The Very First Pictures Of Mars At Night
Science1 min read

Mars Curiosity Rover just downloaded some great pictures of Mars at night. These were the first the rover has taken of the Red Planet at night. Check them out below.

Here's a picture of Martian rock from the Yellowknife Bay area of the Mars Gale Crater. It's been dubbed Sayunei. It was taken on the night of Jan. 22, Curiosity's 165th day on Mars. Curiosity used her front-left wheel to scuff the rock and wipe off dust from the region.

The rock is being lit up with UV light from the rover. The image hasn't been analyzed, so we don't know what the glowing areas mean.

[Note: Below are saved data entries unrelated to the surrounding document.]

2-Methylpropanoyl-CoA <=> 2-Methylprop-2-enoyl-CoA. 2-Methylpropanoyl-CoA + Acceptor <=> 2-Methylprop-2-enoyl-CoA + Reduced acceptor (R02661, EC 1.3.8.1, 1.3.8.5, 1.3.99.-). Catalysed by butyryl-CoA dehydrogenase: 106156920; short-chain 2-methylacyl-CoA dehydrogenase: 106173907; isobutyryl-CoA dehydrogenase: 106173070.
2-Methylprop-2-enoyl-CoA <=> (S)-3-Hydroxyisobutyryl-CoA. 2-Methylprop-2-enoyl-CoA + H2O <=> (S)-3-Hydroxyisobutyryl-CoA (R04224, EC 4.2.1.17). Catalysed by enoyl-CoA hydratase: 106169615; enoyl-CoA hydratase / 3-hydroxyacyl-CoA dehydrogenase / 3,2-trans-enoyl-CoA isomerase: 106165251; enoyl-CoA hydratase / long-chain 3-hydroxyacyl-CoA dehydrogenase: 106173898.
(S)-3-Hydroxyisobutyryl-CoA <=> (S)-3-Hydroxyisobutyrate. (S)-3-Hydroxyisobutyryl-CoA + H2O <=> CoA + (S)-3-Hydroxyisobutyrate (R05064, EC 3.1.2.4). Catalysed by 3-hydroxyisobutyryl-CoA hydrolase: 106158665.
(S)-3-Hydroxyisobutyrate <=> (S)-Methylmalonate semialdehyde. (S)-3-Hydroxyisobutyrate + NAD+ <=> (S)-Methylmalonate semialdehyde + NADH + H+ (R05066, EC 1.1.1.31). Catalysed by 3-hydroxyisobutyrate dehydrogenase: LOC106171708 (106171708), 106175110.
(S)-Methylmalonate semialdehyde <=> Propanoyl-CoA. (S)-Methylmalonate semialdehyde + CoA + NAD+ <=> Propanoyl-CoA + CO2 + NADH + H+ (R00935, EC 1.2.1.27). Catalysed by malonate-semialdehyde dehydrogenase (acetylating) / methylmalonate-semialdehyde dehydrogenase: 106157712.
(S)-Methylmalonate semialdehyde <=> Methylmalonate. (S)-Methylmalonate semialdehyde + NAD+ + H2O <=> Methylmalonate + NADH + H+ (R03869, EC 1.2.1.3). Catalysed by aldehyde dehydrogenase (NAD+): 106150446, 106150950, 106156945, 106156990, 106166481, 106171245, 106176949; aldehyde dehydrogenase family 9 member A1: LOC106174689; aldehyde dehydrogenase family 7 member A1: 106170433, 106172052.
(S)-Methylmalonate semialdehyde <=> L-3-Aminoisobutanoate. L-3-Aminoisobutanoate + 2-Oxoglutarate <=> (S)-Methylmalonate semialdehyde + L-Glutamate (R04188, EC 2.6.1.22). Catalysed by 4-aminobutyrate aminotransferase / (S)-3-amino-2-methylpropionate transaminase: 106168399.
2-Methylpropanoyl-CoA <=> [Dihydrolipoyllysine-residue (2-methylpropanoyl)transferase] S-(2-methylpropanoyl)dihydrolipoyllysine. 2-Methylpropanoyl-CoA + Enzyme N6-(dihydrolipoyl)lysine <=> CoA + [Dihydrolipoyllysine-residue (2-methylpropanoyl)transferase] S-(2-methylpropanoyl)dihydrolipoyllysine (R02662, EC 2.3.1.168). Catalysed by 2-oxoisovalerate dehydrogenase E2 component (dihydrolipoyl transacylase): 106171874.
(9Z,12Z,15Z)-Octadecatrienoic acid <=> Phosphatidylcholine. Phosphatidylcholine + H2O <=> 1-Acyl-sn-glycero-3-phosphocholine + (9Z,12Z,15Z)-Octadecatrienoic acid (R07859, EC 3.1.1.4). Catalysed by secretory phospholipase A2: LOC106154397 (106154397), LOC106155834 (106155834), LOC106156114 (106156114), LOC106161399 (106161399), 106161400, LOC106161402 (106161402), LOC106161406 (106161406), LOC106161407 (106161407), LOC106161412 (106161412), LOC106161621 (106161621), 106162506, 106162517, LOC106163016 (106163016), LOC106163978 (106163978), 106164109, LOC106167582 (106167582), LOC106169751 (106169751), LOC106169753 (106169753), LOC106169761 (106169761), LOC106170257 (106170257), 106170266, LOC106172295 (106172295), 106174503, 106177599, 106177600; phospholipase B1, membrane-associated: 106150427, LOC106176885 (106176885); HRAS-like suppressor 3: 106157916, 106176727, 106178374.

"The purpose of acquiring observations under ultraviolet illumination was to look for fluorescent minerals," Ken Edgett, who runs the MAHLI program, said in a NASA press release. "These data just arrived this morning. The science team is still assessing the observations. If something looked green, yellow, orange or red under the ultraviolet illumination, that'd be a more clear-cut indicator of fluorescence."

mars dirt uv light night

NASA/JPL-Caltech/MSSS

This image of a Martian rock illuminated by ultraviolet LEDs (light emitting diodes) is part of the first set of nighttime images taken by the Mars Hand Lens Imager (MAHLI) camera at the end of the robotic arm of NASA's Mars rover Curiosity.

Here's the same area, lit up by white light.

Mars at night regular light

NASA/JPL-Caltech/MSSS

This image of a Martian rock illuminated by white-light LEDs (light emitting diodes) is part of the first set of nighttime images taken by the Mars Hand Lens Imager (MAHLI) camera at the end of the robotic arm of NASA's Mars rover Curiosity.